Puthanakit Thanyawee, Aurpibul Linda, Oberdorfer Peninnah, Akarathum Noppadon, Kanjananit Suparat, Wannarit Pornphun, Sirisanthana Thira, Sirisanthana Virat
Research Institute for Health Sciences, Chiang Mai University, Chiang Mai, Thailand 50202.
Clin Infect Dis. 2007 Feb 15;44(4):599-604. doi: 10.1086/510489. Epub 2007 Jan 9.
Pediatric antiretroviral therapy programs have recently been implemented in resource-limited settings. Their impact in a prospective cohort is not well documented. The aim of this study was to evaluate the rates and causes of hospitalization and mortality among human immunodeficiency virus (HIV)-infected Thai children after receiving highly active antiretroviral therapy (HAART).
Children who started receiving HAART from August 2002 to March 2005 were prospectively observed. The patients included in the study were antiretroviral-naive HIV-infected children who had CD4 cell percentages < or =15% before treatment. All patients were observed for at least 48 weeks.

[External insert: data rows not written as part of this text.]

# Colorectal cancer - Prionailurus viverrinus (fishing cat)
KEGG pathway pviv05210
Organism: Prionailurus viverrinus (fishing cat) (Eukaryotes > Animals > Mammals > Carnivora)
Class: Human Diseases > Cancer: specific types

Colorectal cancer (CRC) is the second largest cause of cancer-related deaths in Western countries. CRC arises from the colorectal epithelium as a result of the accumulation of genetic alterations in defined oncogenes and tumour suppressor genes (TSG). Two major mechanisms of genomic instability have been identified in sporadic CRC progression. The first, known as chromosomal instability (CIN), results from a series of genetic changes that involve the activation of oncogenes such as K-ras and inactivation of TSG such as p53, DCC/Smad4, and APC. The second, known as microsatellite instability (MSI), results from inactivation of the DNA mismatch repair genes MLH1 and/or MSH2 by hypermethylation of their promoter, and secondary mutation of genes with coding microsatellites, such as transforming growth factor receptor II (TGF-RII) and BAX. Hereditary syndromes have germline mutations in specific genes (mutation in the tumour suppressor gene APC on chromosome 5q in FAP, mutated DNA mismatch repair genes in HNPCC).

[Interactions and regulation (reference wiring, genes placed by orthology)]
* GSK3B has lost its interaction with CTNNB1.
* CTNNB1 activates TCF7 group (TCF7, TCF7L1, TCF7L2, LEF1).
* TCF7 group induces expression of BIRC5, MYC and CCND1.
* KRAS activates PIK3CD group (PIK3CD, PIK3CB, PIK3CA, PIK3R2, PIK3R1, PIK3R3), BRAF/RAF1/ARAF and RALGDS/125162371 [RALGDS].
* PIK3CD group activates AKT2/AKT3/AKT1.
* AKT2/AKT3/AKT1 phosphorylates GSK3B, BAD and CASP9.
* BRAF/RAF1/ARAF phosphorylates MAP2K1/MAP2K2.
* MAP2K1/MAP2K2 phosphorylates MAPK1/MAPK3.
* MAPK1/MAPK3 phosphorylates JUN, FOS and MYC.
* MYC induces expression of CCND1.
* FOS induces expression of CCND1.
* JUN induces expression of CCND1.
* RALGDS/125162371 [RALGDS] activates RALA/RALB.
* RALA/RALB activates RAC1 group (RAC1, RAC2, RAC3, RHOA).
* RAC1 group activates MAPK8/MAPK10/MAPK9.
* The complex of TGFBR1 + TGFBR2 has lost its interaction with SMAD2/SMAD3.
* SMAD2/SMAD3 binds SMAD4.
* CASP3 activates DCC.
* DCC has lost its interaction with the complex of CASP9 + APPL1.
* The complex of CASP9 + APPL1 has lost its interaction with CASP3.
* BAX inhibits BCL2.
* EGF activates EGFR.
* EGFR activates GRB2.
* EGFR indirectly activates PIK3CD group.
* GRB2 activates SOS1/SOS2.
* SOS1/SOS2 activates HRAS/KRAS/NRAS.
* HRAS/KRAS/NRAS activates BRAF/RAF1/ARAF.
* BRAF/RAF1/ARAF activates MAP2K1/MAP2K2 by phosphorylation.
* MAP2K1/MAP2K2 activates MAPK1/MAPK3 by phosphorylation.
* PIK3CD group activates Phosphatidylinositol-3,4,5-trisphosphate.
* Phosphatidylinositol-3,4,5-trisphosphate activates AKT2/AKT3/AKT1.
* AKT2/AKT3/AKT1 activates MTOR.
* MTOR activates RPS6KB2/RPS6KB1.
* PMAIP1 inhibits BCL2.
* BCL2L11 inhibits BCL2.
* BAD inhibits BCL2.
* BBC3 inhibits BCL2.
* TP53 has lost its interaction with CDKN1A, GADD45B/GADD45G/GADD45A, BAX, BAK1, DDB2 and POLK.
* TGFA activates EGFR.
* EREG activates EGFR.
* AREG activates EGFR.

[Genes]
* PIK3CD (125172980): phosphatidylinositol 4,5-bisphosphate 3-kinase catalytic subunit delta isoform isoform X1 [K00922; EC 2.7.1.153]
* PIK3CB (125174838): phosphatidylinositol 4,5-bisphosphate 3-kinase catalytic subunit beta isoform [K00922; EC 2.7.1.153]
* PIK3CA (125175184): phosphatidylinositol 4,5-bisphosphate 3-kinase catalytic subunit alpha isoform [K00922; EC 2.7.1.153]
* APC (125146806): adenomatous polyposis coli protein isoform X1 [K02085]
* APC2 (125159701): adenomatous polyposis coli protein 2 [K02085]
* CTNNB1 (125174795): catenin beta-1 [K02105]
* AXIN1 (125154035): axin-1 isoform X1 [K02157]
* BAD (125176067): bcl2-associated agonist of cell death [K02158]
* BAX (125152529): apoptosis regulator BAX [K02159]
* BCL2 (125149087): apoptosis regulator Bcl-2 isoform X1 [K02161]
* CASP3 (125163566): caspase-3 isoform X1 [K02187; EC 3.4.22.56]
* TCF7 (125154231): transcription factor 7 isoform X1 [K02620]
* PIK3R2 (125150373): phosphatidylinositol 3-kinase regulatory subunit beta [K02649]
* PIK3R1 (125161995): phosphatidylinositol 3-kinase regulatory subunit alpha isoform X1 [K02649]
* PIK3R3 (125172124): phosphatidylinositol 3-kinase regulatory subunit gamma isoform X1 [K02649]
* HRAS (125146782): GTPase HRas isoform X1 [K02833]
* GSK3B (125174815): glycogen synthase kinase-3 beta isoform X1 [K03083; EC 2.7.11.26]
* SOS1 (125161831): son of sevenless homolog 1 isoform X1 [K03099]
* SOS2 (125167677): son of sevenless homolog 2 isoform X1 [K03099]
* POLK (125157236): DNA polymerase kappa [K03511; EC 2.7.7.7]
* EGF (125164093): pro-epidermal growth factor [K04357]
* EGFR (125160878): epidermal growth factor receptor isoform X1 [K04361; EC 2.7.10.1]
* GRB2 (125151442): growth factor receptor-bound protein 2 [K04364]
* BRAF (125152888): serine/threonine-protein kinase B-raf isoform X1 [K04365; EC 2.7.11.1]
* RAF1 (125152491): RAF proto-oncogene serine/threonine-protein kinase isoform X1 [K04366; EC 2.7.11.1]
* MAP2K1 (125167652): dual specificity mitogen-activated protein kinase kinase 1 [K04368; EC 2.7.12.2]
* MAP2K2 (125149335): dual specificity mitogen-activated protein kinase kinase 2 [K04369; EC 2.7.12.2]
* MAPK1 (125149069): mitogen-activated protein kinase 1 [K04371; EC 2.7.11.24]
* MAPK3 (125154521): mitogen-activated protein kinase 3 isoform X1 [K04371; EC 2.7.11.24]
* MYC (125156689): myc proto-oncogene protein [K04377]
* FOS (125168871): protein c-Fos [K04379]
* AXIN2 (125151990): axin-2 isoform X1 [K04385]
* TGFBR2 (125174825): TGF-beta receptor type-2 [K04388; EC 2.7.11.30]
* RAC1 (125154068): ras-related C3 botulinum toxin substrate 1 isoform X1 [K04392]
* CASP9 (125172087): caspase-9 isoform X1 [K04399; EC 3.4.22.62]
* GADD45B (125148154): growth arrest and DNA damage-inducible protein GADD45 beta [K04402]
* GADD45G (125150419): growth arrest and DNA damage-inducible protein GADD45 gamma [K04402]
* GADD45A (125173744): growth arrest and DNA damage-inducible protein GADD45 alpha [K04402]
* MAPK8 (125148372): mitogen-activated protein kinase 8 isoform X1 [K04440; EC 2.7.11.24]
* MAPK10 (125164491): mitogen-activated protein kinase 10 isoform X1 [K04440; EC 2.7.11.24]
* MAPK9 (125167460): mitogen-activated protein kinase 9 isoform X1 [K04440; EC 2.7.11.24]
* JUN (125173215): transcription factor Jun [K04448]
* TP53 (125151405): cellular tumor antigen p53 [K04451]
* AKT2 (125152911): RAC-beta serine/threonine-protein kinase isoform X1 [K04456; EC 2.7.11.1]
* AKT3 (125155304): RAC-gamma serine/threonine-protein kinase isoform X1 [K04456; EC 2.7.11.1]
* AKT1 (125167750): RAC-alpha serine/threonine-protein kinase [K04456; EC 2.7.11.1]
* TCF7L1 (125162247): transcription factor 7-like 1 isoform X1 [K04490]
* TCF7L2 (125147670): transcription factor 7-like 2 isoform X1 [K04491]
* LEF1 (125163472): lymphoid enhancer-binding factor 1 isoform X1 [K04492]
* SMAD2 (125148749): mothers against decapentaplegic homolog 2 isoform X1 [K04500]
* SMAD4 (125148629): mothers against decapentaplegic homolog 4 [K04501]
* CCND1 (125176918): G1/S-specific cyclin-D1 [K04503]
* RHOA (125151867): transforming protein RhoA [K04513]
* TGFBR1 (125150521): TGF-beta receptor type-1 isoform X1 [K04674; EC 2.7.11.30]
* RPS6KB2 (125147134): ribosomal protein S6 kinase beta-2 isoform X1 [K04688; EC 2.7.11.1]
* RPS6KB1 (125151143): ribosomal protein S6 kinase beta-1 isoform X1 [K04688; EC 2.7.11.1]
* CDKN1A (125166021): cyclin-dependent kinase inhibitor 1 [K06625]
* DCC (125149709): netrin receptor DCC [K06765]
* MTOR (125172574): serine/threonine-protein kinase mTOR isoform X1 [K07203; EC 2.7.11.1]
* KRAS (125170295): GTPase KRas [K07827]
* NRAS (125171937): GTPase NRas [K07828]
* RALA (125160399): ras-related protein Ral-A [K07834]
* RALB (125173493): ras-related protein Ral-B [K07835]
* RAC2 (125170706): ras-related C3 botulinum toxin substrate 2 isoform X1 [K07860]
* RAC3 (125151943): ras-related C3 botulinum toxin substrate 3 isoform X1 [K07861]
* BIRC5 (125152027): baculoviral IAP repeat-containing protein 5 [K08731]
* RALGDS (125150456): ral guanine nucleotide dissociation stimulator isoform X1 [K08732]
* 125162371: ral guanine nucleotide dissociation stimulator-like [K08732]
* APPL1 (125160491): DCC-interacting protein 13-alpha isoform X1 [K08733]
* MLH1 (125174938): DNA mismatch repair protein Mlh1 isoform X1 [K08734]
* MSH2 (125162283): DNA mismatch repair protein Msh2 isoform X1 [K08735]
* MSH3 (125165636): DNA mismatch repair protein Msh3 isoform X1 [K08736]
* MSH6 (125161580): DNA mismatch repair protein Msh6 [K08737]
* 125150988: cytochrome c-like [K08738]
* 125161133: cytochrome c [K08738]
* 125169849: cytochrome c-like [K08738]
* 125170217: cytochrome c-like isoform X1 [K08738]
* 125171605: cytochrome c, testis-specific-like [K08738]
* 125175154: cytochrome c-like [K08738]
* TGFA (125162665): protransforming growth factor alpha isoform X1 [K08774]
* ARAF (125157334): serine/threonine-protein kinase A-Raf [K08845; EC 2.7.11.1]
* AREG (125163964): amphiregulin isoform X1 [K09782]
* EREG (125164858): proepiregulin [K09784]
* PMAIP1 (125149678): phorbol-12-myristate-13-acetate-induced protein 1 [K10131]
* BBC3 (125153679): bcl-2-binding component 3 isoform X1 [K10132]
* DDB2 (125176371): DNA damage-binding protein 2 isoform X1 [K10140]
* TGFB1 (125152868): transforming growth factor beta-1 proprotein isoform X1 [K13375]
* TGFB2 (125155525): transforming growth factor beta-2 proprotein isoform X1 [K13376]
* TGFB3 (125168683): transforming growth factor beta-3 proprotein isoform X1 [K13377]
* BAK1 (125166045): bcl-2 homologous antagonist/killer [K14021]
* BCL2L11 (125162403): bcl-2-like protein 11 isoform X1 [K16341]
* SMAD3 (125168330): mothers against decapentaplegic homolog 3 isoform X1 [K23605]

One hundred ninety-two children were included. The mean age at HAART initiation was 7.6 years (range, 0.4-14.8 years). At baseline, the mean CD4 cell percentage (+/-SD) was 5.2%+/-4.9%, and the mean plasma HIV RNA level (+/-SD) was 5.4+/-0.5 log(10) copies/mL. Sixty-seven children (35%) were hospitalized a total of 108 times. The hospitalization rate decreased from 30.7% during the first 24-week period to 2.0% during weeks 120-144 after initiation of HAART. Fifty-nine hospital admissions (54.6%) occurred during the first 24 weeks of HAART. Causes of hospitalization were pneumonia and other bacterial infections (61.7%), immune reconstitution syndrome (23.4%), noninfectious illness (6.5%), opportunistic infection (5.6%), and drug-related events (2.8%). The mortality rate decreased from 5.7% in the first 24 weeks to 0%-0.6% in the subsequent 24-week intervals.
Hospitalization and mortality rates significantly decreased among HIV-infected children receiving HAART. Most hospitalizations and deaths occurred during the first 24 weeks of HAART.
儿科抗逆转录病毒治疗项目最近已在资源有限的环境中实施。其在前瞻性队列中的影响尚无充分记录。本研究的目的是评估接受高效抗逆转录病毒治疗(HAART)后感染人类免疫缺陷病毒(HIV)的泰国儿童的住院率和死亡率及其原因。
对2002年8月至2005年3月开始接受HAART的儿童进行前瞻性观察。纳入研究的患者为治疗前未接受过抗逆转录病毒治疗、CD4细胞百分比≤15%的HIV感染儿童。所有患者均观察至少48周。
共纳入192名儿童。开始HAART时的平均年龄为7.6岁(范围0.4 - 14.8岁)。基线时,平均CD4细胞百分比(±标准差)为5.2%±4.9%,平均血浆HIV RNA水平(±标准差)为5.4±0.5 log₁₀拷贝/毫升。67名儿童(35%)共住院108次。住院率从HAART开始后的前24周期间的30.7%降至第120 - 144周期间的2.0%。59次住院(54.6%)发生在HAART的前24周。住院原因包括肺炎和其他细菌感染(61.7%)、免疫重建综合征(23.4%)、非感染性疾病(6.5%)、机会性感染(5.6%)和药物相关事件(2.8%)。死亡率从最初24周的5.7%降至随后24周期间的0% - 0.6%。
接受HAART的HIV感染儿童的住院率和死亡率显著降低。大多数住院和死亡发生在HAART的前24周。